If you want to capture stdout and stderr concurrently, indeed you need to use cmd.StdoutPipe(), cmd.StderrPipe(), cmd.Start() and cmd.Wait().

But as mentioned in the documentation (https://pkg.go.dev/os/exec#Cmd.StdoutPipe):

It is thus incorrect to call Wait before all reads from the pipe have completed.

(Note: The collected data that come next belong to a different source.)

SNR81 (SGD:S000081375)
Organism: Saccharomyces cerevisiae S288C
Type: Gene Ontology causal activity model

Annotated activities:
- SNR81 acts in rRNA pseudouridine synthesis [PMID 15306656]
- SNR81 acts in snRNA pseudouridine synthesis [PMID 15962000]
- SNR81 has rRNA pseudouridylation guide activity [PMID 15306656]
- SNR81 has snRNA pseudouridylation guide activity [PMID 15962000]
Other statements:
- SNR81 (located in nucleolus) [PMID 15306656]
- SNR81 (part of box H/ACA snoRNP complex) [PMID 15306656]
Reactions and enzymes of one metabolic pathway
1. UDP-glucuronate <=> UDP-apiose + CO2
   enzyme: no enzyme assigned;  (EC 4.1.1)
   note: UDP-D-apiose/UDP-D-xylose synthase   also forming UDP-D-xylose (see R01384); natural substrates
   ids: KEGG R01386; MetaCyc RXN-7770; SABIO-RK 1586
Gene names in square brackets are Swiss-Prot proteins with that EC number.

Pathway: UDP-D-apiose biosynthesis (from UDP-D-glucuronate) (MetaCyc pathway; reactions matched in BKMS-react)
Organism: Bacillus subtilis 168
Source: DBTBS 4.1

Genes
Genes Synonyms Direction Genome position Function COG ID
yxkF
- 3985351..3986244 COG2508TQ
msmX yxkG - 3984133..3985230 COG3839G

Operon evidence: Northern blotting (2.3 kb transcript)
Reference: Yoshida K, et al. (2000), BSORF
Comments: An internal promoter in front of msmX leads to a 1.3 kb transcript.

Promoters

Binding factor Regulation Location Absolute position Binding seq.(cis-element) Experimental evidence
CcpA Negative ND 3985246..3985268 TATAAGAAAGCGTTTACAATAAC Miwa Y, et al. (2000): RG

Terminator

Terminator sequence Absolute position Position from stop codon Free energy [kcal/mol] Downstream of
AAAAACCGGACATGGAGACATGTCCGGTTTTTTGCTATTGAA
     >>>>>>>>>    <<<<<<<<<
3984100..3984121
12..33
-19.7
msmX

Regulated operon: yxkF-msmX
Pathway figure: An HIF-1A–Myc pathway regulating hypoxia-responsive genes lacking the canonical HRE
Paper: HIF-1α induces cell cycle arrest by functionally counteracting Myc. Minori Koshiji, et al. EMBO J. 2004 May 5;23(9):1949-1956. PMC404317, Figure 7
Text mining of the figure suggests these Homo sapiens genes: VEGFC, VEGFA, VEGFD, BRCA1, HIF1A, VEGFB, PGF, EPO, SLC2A1, MYC

Caption: An HIF-1α–Myc pathway regulating hypoxia-responsive genes lacking the canonical HRE. Apart from activating the classic hypoxia-inducible genes such as erythropoietin (EPO), VEGF, and Glut-1, HIF-1α functionally counteracts Myc, thereby overriding Myc target gene expression. The upregulated genes are in red, and the downregulated in green.
# SCAND2P
Organism: Homo sapiens
Identifier: Q9GZW5
Protein name: Putative SCAN domain-containing protein SCAND2P

Regulation collected from pathway and interaction resources:
- FOXP3 (Forkhead box protein P3) regulates transcription of SCAND2P [HTRIdb; PMID 20554955]

Intercellular roles and location: intracellular
Organism: Homo sapiens

Receptors in cell-cell communication lists:
GRM2 (Metabotropic glutamate receptor 2): listed by Cellinker (via LIANA)
GRM4 (Metabotropic glutamate receptor 4): listed by Cellinker (via LIANA)

Ligand: GNA15
Protein name: Guanine nucleotide-binding protein subunit alpha-15
MNXR185384: reaction in the MetaNetX namespace

Reaction: GMP (MNXM1101285) + diphosphate (MNXM11) + RNA-Holder (MNXM681160) = GTP (MNXM1103553) + 3-Prime-Phosphate-Terminated-RNAs (MNXM728801) + 5Prime-OH-Terminated-RNAs (MNXM729272)
Mass and charge balanced.
Compounds:
- GMP (MNXM1101285; chebi:58115), C10H12N5O8P, charge -2, SMILES NC1=NC2=C(N=CN2[C@@H]2O[C@H](COP(=O)([O-])[O-])[C@@H](O)[C@H]2O)C(=O)N1
- diphosphate (MNXM11; chebi:33019), HO7P2, charge -3, SMILES [H]OP(=O)([O-])OP(=O)([O-])[O-]
- RNA-Holder (MNXM681160; seedM:cpd28041), C10H14O16P3*4, charge -3, SMILES [*]OP(=O)([O-])OC[C@H]1O[C@@H]([*])[C@H](O)[C@@H]1OP(=O)([O-])OC[C@H]1O[C@@H]([*])[C@H](O)[C@@H]1OP(=O)([O-])O[*]
- GTP (MNXM1103553; chebi:37565), C10H12N5O14P3, charge -4, SMILES NC1=NC2=C(N=CN2[C@@H]2O[C@H](COP(=O)([O-])OP(=O)([O-])OP(=O)([O-])[O-])[C@@H](O)[C@H]2O)C(=O)N1
- 3-Prime-Phosphate-Terminated-RNAs (MNXM728801; seedM:cpd22056), C5H7O10P2*2, charge -3, SMILES [*]OP(=O)([O-])OC[C@H]1O[C@@H]([*])[C@H](O)[C@@H]1OP(=O)([O-])[O-]
- 5Prime-OH-Terminated-RNAs (MNXM729272; seedM:cpd22175), C5H8O7P*2, charge -1, SMILES [*]OP(=O)([O-])O[C@H]1[C@@H](O)[C@H]([*])O[C@@H]1CO

The same reaction in each source database:
- ModelSEED rxn43810: GTP + 3-Prime-Phosphate-Terminated-RNAs + 5Prime-OH-Terminated-RNAs = PPi + H+ + GMP + RNA-Holder
Regulated entity: H2BC3
Type: protein
Organism: Homo sapiens
Identifier: P33778
Protein name: Histone H2B type 1-B

Curated causal relations that act on it:
- SLBP (Histone RNA hairpin-binding protein) increases the expression of H2BC3 by translation regulation.
  Evidence (PMID 19155325; Homo sapiens, U2-OS cell): Synthesis of mature histone mRNA requires only a single processing reaction: an endonucleolytic cleavage between a conserved stem-loop and a purine-rich downstream element to form the 3' end. The stem-loop binding protein (SLBP) is required for processing, and following processing, histone mRNA is transported to the cytoplasm, where SLBP participates in translation of the histone mRNA We used radiolabeled probes generated by PCR targeting the open reading frame (ORF) to detect histones H2A, H2B, H3, H4, and H1 and used 7SK snRNA as a loading control (Fig. 2A). The abundance of histone H2A, H2B, H3, and H4 mRNAs is reduced to 37% to 70% of control levels in the SLBP knockdown cells when compared to the C2 control.
- MSL acetyltransferase (complex: MSL1, MSL3, KAT8, MSL2) down-regulates the activity of H2BC3 by monoubiquitination at Lys35 (KKRKRSRkESYSIYV).
  Evidence (PMID 21726816; Homo sapiens): MSL1/2 ubiquitylates histone H2B on K 34. Importantly, only mono-ubiquitylation of H2B by MSL1/2 was detected in cells (data not shown), suggesting that MSL1/2, like RNF20/RNF40, was mainly a mono-ubiquitylase under physiological conditions.the MOF-MSL complex functions to promote both H4 K16ac and H2B K34ub. H2B K34ub, in turn, promotes H2B K120ub, H3 K4me3 and K79me2 to facilitate transcription elongation.
- MST1 (Hepatocyte growth factor-like protein) acts, with unknown effect, on H2BC3 by phosphorylation at Ser15 (APAPKKGsKKAITKA).
  Evidence (PMID 21212262; Homo sapiens): The mst1 is a serine/threonine kinase that is activated upon apoptotic stimulation, which in turn activates its downstream targets, jnk/p38, histone h2b and foxo. Mst1 induces apoptosis by phosphorylating histone h2b on a relatively conserved site, ser-14 in mammalian cells
- RPS6KA3 (Ribosomal protein S6 kinase alpha-3) acts, with unknown effect, on H2BC3 by phosphorylation at Ser33 (DGKKRKRsRKESYSI).
  Evidence (PMID 21646345; Homo sapiens): Here, we studied the histone h2b core domain and found that phosphorylation of h2b serine 32 occurs in normal cycling and mitogen-stimulated cells. Notably, this phosphorylation is elevated in skin cancer cell lines and tissues compared with normal counterparts. We identified ribosomal s6 kinase 2 (rsk2) as the kinase responsible for h2bs32 phosphorylation.
- STK4 (Serine/threonine-protein kinase 4) acts, with unknown effect, on H2BC3 by phosphorylation at Ser15 (APAPKKGsKKAITKA).
  Evidence (PMID 21212262; Homo sapiens): The mst1 is a serine/threonine kinase that is activated upon apoptotic stimulation, which in turn activates its downstream targets, jnk/p38, histone h2b and foxo. Mst1 induces apoptosis by phosphorylating histone h2b on a relatively conserved site, ser-14 in mammalian cells
Biosynthetic pathway of ectoine/hydroxyectoine
Transcriptomic and Ectoine Analysis of Halotolerant Nocardiopsis gilva YIM 90087T Under Salt Stress. Jian Han, et al. Front Microbiol. 2018;9:618. PMC5884947, F8

Biosynthetic pathway of ectoine/hydroxyectoine. Ast, aspartate transaminase; Glt1, glutamate synthase; Ask, aspartate kinase; Asd, L-aspartate-beta-semialdehyde-dehydrogenase; ectB, diaminobutyrate-2-oxoglutarate transaminase; ectA, diaminobutyrate acetyltransferase; ectC, ectoine synthase; ectD, ectoine hydroxylase.
Type: protein
Organism: Homo sapiens

Curated causal relations that act on it:
- (S,S)-asenapine (chemical) up-regulates the activity of [this protein] by chemical activation.
  Evidence (PMID 8935801; Rattus norvegicus): Risperidone and its active metabolite 9-OH-risperidone were compared to reference antipsychotic drugs (haloperidol, pipamperone, fluspirilene, clozapine, zotepine) and compounds under development (olanzapine, seroquel, sertindole, ORG-5222, ziprasidone) for in vitro binding to neurotransmitter receptors in brain tissue and on membranes of recombinant cells expressing cloned human receptors and for in vivo occupancy of neurotransmitter receptors in rat and guinea-pig brain following acute treatment (2 h., s.c.). The binding affinities of the compounds for various neurotransmitter receptors were measured using membrane preparations of animal brain regions and of recombinant cells expressing cloned, mostly human receptors. Receptors, tissues and cells are indicated in Table I; results are shown in Table 4A-B.
- clozapine (chemical) up-regulates the activity of [this protein] by chemical activation.
  Evidence (PMID 8935801; Rattus norvegicus, corpus striatum): Risperidone and its active metabolite 9-OH-risperidone were compared to reference antipsychotic drugs (haloperidol, pipamperone, fluspirilene, clozapine, zotepine) and compounds under development (olanzapine, seroquel, sertindole, ORG-5222, ziprasidone) for in vitro binding to neurotransmitter receptors in brain tissue and on membranes of recombinant cells expressing cloned human receptors and for in vivo occupancy of neurotransmitter receptors in rat and guinea-pig brain following acute treatment (2 h., s.c.). The binding affinities of the compounds for various neurotransmitter receptors were measured using membrane preparations of animal brain regions and of recombinant cells expressing cloned, mostly human receptors. Receptors, tissues and cells are indicated in Table I; results are shown in Table 4A-B.
- frovatriptan (chemical) up-regulates the activity of [this protein] by chemical activation.
  Evidence (PMID 9986723; in vitro): As far as the selectivity against the 5-HT1A receptor, compound 10 shows similar selectivity as VML-251 (4) but has slightly lower selectivity as compared to sumatriptan (1), naratriptan (2), and rizatriptan (3). Although none of the 5-HT1D receptor agonists in the current study demonstrate as good selectivity versus the 5-HT1B receptor, the N-methyl-5-tert-butyltryptamine (10) remains the most selective (4-fold).
- olanzapine (chemical) up-regulates the activity of [this protein] by chemical activation.
  Evidence (PMID 8935801; Rattus norvegicus, corpus striatum): Risperidone and its active metabolite 9-OH-risperidone were compared to reference antipsychotic drugs (haloperidol, pipamperone, fluspirilene, clozapine, zotepine) and compounds under development (olanzapine, seroquel, sertindole, ORG-5222, ziprasidone) for in vitro binding to neurotransmitter receptors in brain tissue and on membranes of recombinant cells expressing cloned human receptors and for in vivo occupancy of neurotransmitter receptors in rat and guinea-pig brain following acute treatment (2 h., s.c.). The binding affinities of the compounds for various neurotransmitter receptors were measured using membrane preparations of animal brain regions and of recombinant cells expressing cloned, mostly human receptors. Receptors, tissues and cells are indicated in Table I; results are shown in Table 4A-B.
- oxymetazoline (chemical) up-regulates the activity of [this protein] by chemical activation.
  Evidence (PMID 9632357; Bos taurus, brain): Benzylimidazolines may represent a class of 5-HT1D ligands that has yet to be exploited. On the basis of a previous report that the 2-(substituted-benzyl)imidazoline alpha-adrenergic agonist oxymetazoline (8) binds with high affinity at calf brain 5-HT1D receptors, we explored the structure-affinity relationships of a series of related derivatives.
- serotonin (small molecule) up-regulates the activity of [this protein] by chemical activation.
  Evidence (PMID 25601315; Homo sapiens, neuron): Serotonin or 5-hydroxytryptamine (5-HT) remains one of the most widely studied chemical messengers. Serotonin produces a myriad of physiological effects in humans, mediated through 14 distinct receptor subtypes, of which 13 are G protein coupled receptors (GPCRs), and one ligand-gated cation channel
- serotonin(1+) (small molecule) up-regulates the activity of [this protein] by chemical activation.
  Evidence (PMID 31160049; Homo sapiens, HEK-293A cell; Ligand-GPCR dataset): Here we systematically quantified ligand-induced interactions between 148 GPCRs and all 11 unique G alpha subunit C-termini. For each receptor, we probed chimeric G alpha subunit activation via a transforming growth factor-alpha (TGF alpha) shedding response in HEK293 cells lacking endogenous Gq/11- and G12/13- signaling.   We defined positive coupling if any member of the subfamily scored LogRAi ≥ -1 and negative coupling if all of the members scored LogRAi < -1 (Figure 3A-B). ROC analysis gives AUC = 0.78 (Figure S4A) when considering high-confidence known coupling data and suggested a threshold of LogRAi ≥ -1.0 for defining true couplings.   The score associated to this interaction has a LogRAi ≥ -1.0.
- ziprasidone (chemical) up-regulates the activity of [this protein] by chemical activation.
  Evidence (PMID 8935801; Rattus norvegicus, corpus striatum): Risperidone and its active metabolite 9-OH-risperidone were compared to reference antipsychotic drugs (haloperidol, pipamperone, fluspirilene, clozapine, zotepine) and compounds under development (olanzapine, seroquel, sertindole, ORG-5222, ziprasidone) for in vitro binding to neurotransmitter receptors in brain tissue and on membranes of recombinant cells expressing cloned human receptors and for in vivo occupancy of neurotransmitter receptors in rat and guinea-pig brain following acute treatment (2 h., s.c.). The binding affinities of the compounds for various neurotransmitter receptors were measured using membrane preparations of animal brain regions and of recombinant cells expressing cloned, mostly human receptors. Receptors, tissues and cells are indicated in Table I; results are shown in Table 4A-B.
- paliperidone (chemical) down-regulates the activity of [this protein] by chemical inhibition.
  Evidence (PMID 8935801; Rattus norvegicus, corpus striatum): Risperidone and its active metabolite 9-OH-risperidone were compared to reference antipsychotic drugs (haloperidol, pipamperone, fluspirilene, clozapine, zotepine) and compounds under development (olanzapine, seroquel, sertindole, ORG-5222, ziprasidone) for in vitro binding to neurotransmitter receptors in brain tissue and on membranes of recombinant cells expressing cloned human receptors and for in vivo occupancy of neurotransmitter receptors in rat and guinea-pig brain following acute treatment (2 h., s.c.). The binding affinities of the compounds for various neurotransmitter receptors were measured using membrane preparations of animal brain regions and of recombinant cells expressing cloned, mostly human receptors. Receptors, tissues and cells are indicated in Table I; results are shown in Table 4A-B.
- pipamperone (chemical) down-regulates the activity of [this protein] by chemical inhibition.
  Evidence (PMID 8935801; Rattus norvegicus, corpus striatum): Risperidone and its active metabolite 9-OH-risperidone were compared to reference antipsychotic drugs (haloperidol, pipamperone, fluspirilene, clozapine, zotepine) and compounds under development (olanzapine, seroquel, sertindole, ORG-5222, ziprasidone) for in vitro binding to neurotransmitter receptors in brain tissue and on membranes of recombinant cells expressing cloned human receptors and for in vivo occupancy of neurotransmitter receptors in rat and guinea-pig brain following acute treatment (2 h., s.c.). The binding affinities of the compounds for various neurotransmitter receptors were measured using membrane preparations of animal brain regions and of recombinant cells expressing cloned, mostly human receptors. Receptors, tissues and cells are indicated in Table I; results are shown in Table 4A-B.
- risperidone (chemical) down-regulates the activity of [this protein] by chemical inhibition.
  Evidence (PMID 8935801; Rattus norvegicus, corpus striatum): Risperidone and its active metabolite 9-OH-risperidone were compared to reference antipsychotic drugs (haloperidol, pipamperone, fluspirilene, clozapine, zotepine) and compounds under development (olanzapine, seroquel, sertindole, ORG-5222, ziprasidone) for in vitro binding to neurotransmitter receptors in brain tissue and on membranes of recombinant cells expressing cloned human receptors and for in vivo occupancy of neurotransmitter receptors in rat and guinea-pig brain following acute treatment (2 h., s.c.). The binding affinities of the compounds for various neurotransmitter receptors were measured using membrane preparations of animal brain regions and of recombinant cells expressing cloned, mostly human receptors. Receptors, tissues and cells are indicated in Table I; results are shown in Table 4A-B.
- sertindole (chemical) down-regulates the activity of [this protein] by chemical inhibition.
  Evidence (PMID 8935801; Rattus norvegicus, corpus striatum): Risperidone and its active metabolite 9-OH-risperidone were compared to reference antipsychotic drugs (haloperidol, pipamperone, fluspirilene, clozapine, zotepine) and compounds under development (olanzapine, seroquel, sertindole, ORG-5222, ziprasidone) for in vitro binding to neurotransmitter receptors in brain tissue and on membranes of recombinant cells expressing cloned human receptors and for in vivo occupancy of neurotransmitter receptors in rat and guinea-pig brain following acute treatment (2 h., s.c.). The binding affinities of the compounds for various neurotransmitter receptors were measured using membrane preparations of animal brain regions and of recombinant cells expressing cloned, mostly human receptors. Receptors, tissues and cells are indicated in Table I; results are shown in Table 4A-B.
- zotepine (chemical) down-regulates the activity of [this protein] by chemical inhibition.
  Evidence (PMID 8935801; Rattus norvegicus, corpus striatum): Risperidone and its active metabolite 9-OH-risperidone were compared to reference antipsychotic drugs (haloperidol, pipamperone, fluspirilene, clozapine, zotepine) and compounds under development (olanzapine, seroquel, sertindole, ORG-5222, ziprasidone) for in vitro binding to neurotransmitter receptors in brain tissue and on membranes of recombinant cells expressing cloned human receptors and for in vivo occupancy of neurotransmitter receptors in rat and guinea-pig brain following acute treatment (2 h., s.c.). The binding affinities of the compounds for various neurotransmitter receptors were measured using membrane preparations of animal brain regions and of recombinant cells expressing cloned, mostly human receptors. Receptors, tissues and cells are indicated in Table I; results are shown in Table 4A-B.

Regulated entity: HTR1B
Identifier: P28222
Protein name: 5-hydroxytryptamine receptor 1B
cellulose biosynthesis

Organism: Synechococcus elongatus PCC 7942
Source: SynelCyc 26.5

Identifier: PWY-1001
Pathway class: Primary Cell Wall; Polysaccharide Biosynthesis; Secondary Cell Wall

Reaction steps:
1. UDP-α-D-glucose + cellulose => cellulose + UDP (EC 2.4.1.12; CELLULOSE-SYNTHASE-UDP-FORMING-RXN)
   enzyme: Cellulose synthase (UDP-forming), encoded by bcsA3 (SYNPCC7942_2151), bcsA1 (SYNPCC7942_0466), bcsA2 (SYNPCC7942_1398); located in membrane

Genes (3): bcsA3, bcsA1, bcsA2
One subsystem of OptFlux repository model iIN800, a genome-scale metabolic model of Saccharomyces cerevisiae S288C: 11 reactions and 3 genes.

1. Phosphoserine aminotransferase, EC 2.6.1.52
   2-oxo-3-hydroxy-4-phosphobutanoate_C4H7O8P + L-glutamate_C5H9NO4 <=> O-phospho-4-hydroxy-L-threonine_C4H10NO7P + 2-oxoglutarate_C5H6O5  (cytosol)
   Genes: SER1 [YOR184W]

2. Threonine synthase, EC 4.2.3.1
   O-phospho-4-hydroxy-L-threonine_C4H10NO7P => 4-hydroxy-L-threonine_C4H9NO4 + phosphate_H3O4P  (cytosol)
   Genes: THR4 [YCR053W]

3. Pyridoxamine 5'-phosphate oxidase, EC 1.4.3.5
   pyridoxine_C8H11NO3 + oxygen <=> hydrogen peroxide_H2O2 + pyridoxal_C8H9NO3  (cytosol)
   Genes: PDX3 [YBR035C]

4. Pyridoxamine 5'-phosphate oxidase, EC 1.4.3.5
   pyridoxine 5'-phosphate_C8H12NO6P + oxygen <=> pyridoxal 5'-phosphate_C8H10NO6P + hydrogen peroxide_H2O2  (cytosol)
   Genes: PDX3 [YBR035C]

5. Pyridoxamine 5'-phosphate oxidase, EC 1.4.3.5
   oxygen + NH3_H3N + pyridoxal_C8H9NO3 <=> pyridoxamine_C8H12N2O2 + hydrogen peroxide_H2O2  (cytosol)
   Genes: PDX3 [YBR035C]

6. Pyridoxine kinase, EC 2.7.1.35
   pyridoxamine_C8H12N2O2 + ATP_C10H16N5O13P3 => pyridoxamine 5'-phosphate_C8H13N2O5P + ADP_C10H15N5O10P2  (cytosol)

7. Hypothetical enzyme, EC 3.1.3.-
   pyridoxamine 5'-phosphate_C8H13N2O5P => pyridoxamine_C8H12N2O2 + phosphate_H3O4P  (cytosol)

8. Pyridoxamine 5'-phosphate oxidase, EC 1.4.3.5
   oxygen + pyridoxamine 5'-phosphate_C8H13N2O5P => pyridoxal 5'-phosphate_C8H10NO6P + NH3_H3N + hydrogen peroxide_H2O2  (cytosol)
   Genes: PDX3 [YBR035C]

9. Pyridoxamine 5'-phosphate oxidase, EC 1.4.3.5
   oxygen + pyridoxamine 5'-phosphate_C8H13N2O5P => pyridoxal 5'-phosphate_C8H10NO6P + NH3_H3N + hydrogen peroxide_H2O2  (cytosol)
   Genes: PDX3 [YBR035C]

10. Pyridoxine kinase, EC 2.7.1.35
   pyridoxal_C8H9NO3 + ATP_C10H16N5O13P3 => pyridoxal 5'-phosphate_C8H10NO6P + ADP_C10H15N5O10P2  (cytosol)

11. Pyridoxine kinase, EC 2.7.1.35
   pyridoxine_C8H11NO3 + ATP_C10H16N5O13P3 => pyridoxine 5'-phosphate_C8H12NO6P + ADP_C10H15N5O10P2  (cytosol)

Subsystem: Pyridoxine (vitamin B6) metabolism
# neuropilin 2
KEGG ortholog K06819
Symbol: NRP2

Pathways:
Virion - Lassa virus and SFTS virus (map03273)
IgSF CAM signaling (map04517)

Functional classification:
KEGG Orthology (KO) > Brite Hierarchies > Protein families: genetic information processing > Membrane trafficking
Membrane trafficking > Autophagy > Other autophagy associated proteins > Others

Genes in model organisms:
Homo sapiens (human): NRP2
Mus musculus (house mouse): Nrp2
Rattus norvegicus (rat): Nrp2
Danio rerio (zebrafish): nrp2a, nrp2b

References:
Chen H et al. Neuropilin-2, a novel member of the neuropilin family, is a high affinity receptor for the semaphorins Sema E and Sema IV but not Sema III. Neuron 19:547-59 (1997) PMID:9331348
Favier B et al. Neuropilin-2 interacts with VEGFR-2 and VEGFR-3 and promotes human endothelial cell survival and migration. Blood 108:1243-50 (2006) PMID:16621967
EC 4.2.1.141: 2-dehydro-3-deoxy-D-arabinonate dehydratase

Reaction catalysed:
- 2-dehydro-3-deoxy-D-arabinonate = 2,5-dioxopentanoate + H2O
Comments:
- The enzyme participates in pentose oxidation pathways that convert pentose sugars to the tricarboxylic acid cycle intermediate 2-oxoglutarate.
Class: Lyases (EC 4.-.-.-) > Carbon-oxygen lyases (EC 4.2.-.-) > Hydro-lyases (EC 4.2.1.-)
Rhea reactions: 2-dehydro-3-deoxy-D-arabinonate = 2,5-dioxopentanoate + H2O (RHEA:35807)
Cofactors recorded on its proteins: Mg(2+) (1), Ca(2+) (1)
Pathways recorded on its proteins:
- Carbohydrate metabolism; D-xylose degradation (1)

Swiss-Prot proteins (2 in 2 organisms):
- Haloferax volcanii (strain ATCC 29605 / DSM 3757 / JCM 8879 / NBRC 14742 / NCIMB 2012 / VKM B-1768 / DS2) (Halobacterium volcanii): xacE (D4GP28)
- Saccharolobus solfataricus (strain ATCC 35092 / DSM 1617 / JCM 11322 / P2) (Sulfolobus solfataricus): kdaD (Q97UA0)
A biochemical reaction

Equation
(-)-Vestitone + NADPH + H+ <=> 7,2'-Dihydroxy-4'-methoxy-isoflavanol + NADP+

Compounds
- NADPH (C00005, C21H30N7O17P3)
- NADP+ (C00006, C21H29N7O17P3)
- H+ (C00080, H)
- (-)-Vestitone (C00786, C16H14O5)
- 7,2'-Dihydroxy-4'-methoxy-isoflavanol (C16187, C16H16O5)

Substrate-product pairs
- NADPH / NADP+ (RC00001)
- (-)-Vestitone / 7,2'-Dihydroxy-4'-methoxy-isoflavanol (RC00235)

Pathways
- Isoflavonoid biosynthesis (map00943)
- Metabolic pathways (map01100)
- Biosynthesis of secondary metabolites (map01110)

Modules
- Pterocarpan biosynthesis, daidzein => medicarpin (M00942)

Name of this reaction: (3R,4R)-4'-methoxyisoflavan-2',4,7-triol:NADP+ 4-oxidoreductase
KEGG reaction R07737

Enzymes
- (3R)-2'-hydroxyisoflavanone reductase (EC 1.1.1.348)

Orthologs
- vestitone reductase (VR, K13265)

Comment
- vestitione reductase

Cross-references
- RHEA: 35406
# Nab1 (Ngfi-A binding protein 1)

Organism: Mus musculus
Source: TRRUST v2
Content: regulatory links found by sentence-based text mining and checked by hand

Repressed targets (3):
- Egr1 (early growth response 1): PMID 7624335
- Lhb (luteinizing hormone beta): PMID 10319325
- Egr2 (early growth response 2): PMID 7624335

Targets, direction not stated (1):
- Ifngr1 (interferon gamma receptor 1): PMID 23935197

You'll need to wait for you goroutines to finish before calling cmd.Wait() (see the following thread: https://github.com/golang/go/issues/38268)

Upvotes: 1

hyman zhang
hyman zhang

Reputation: 121

You can use add the flag -u to turn off buffering,

cmd := exec.Command("python", "-u", "game.py")

https://docs.python.org/3/using/cmdline.html#cmdoption-u

https://bugs.python.org/issue526382

Upvotes: 1

minamijoyo
minamijoyo

Reputation: 3445

Use cmd.Start() and cmd.Wait() instead of cmd.Run().

https://golang.org/pkg/os/exec/#Cmd.Run

Run starts the specified command and waits for it to complete.

Start starts the specified command but does not wait for it to complete.

Wait waits for the command to exit. It must have been started by Start.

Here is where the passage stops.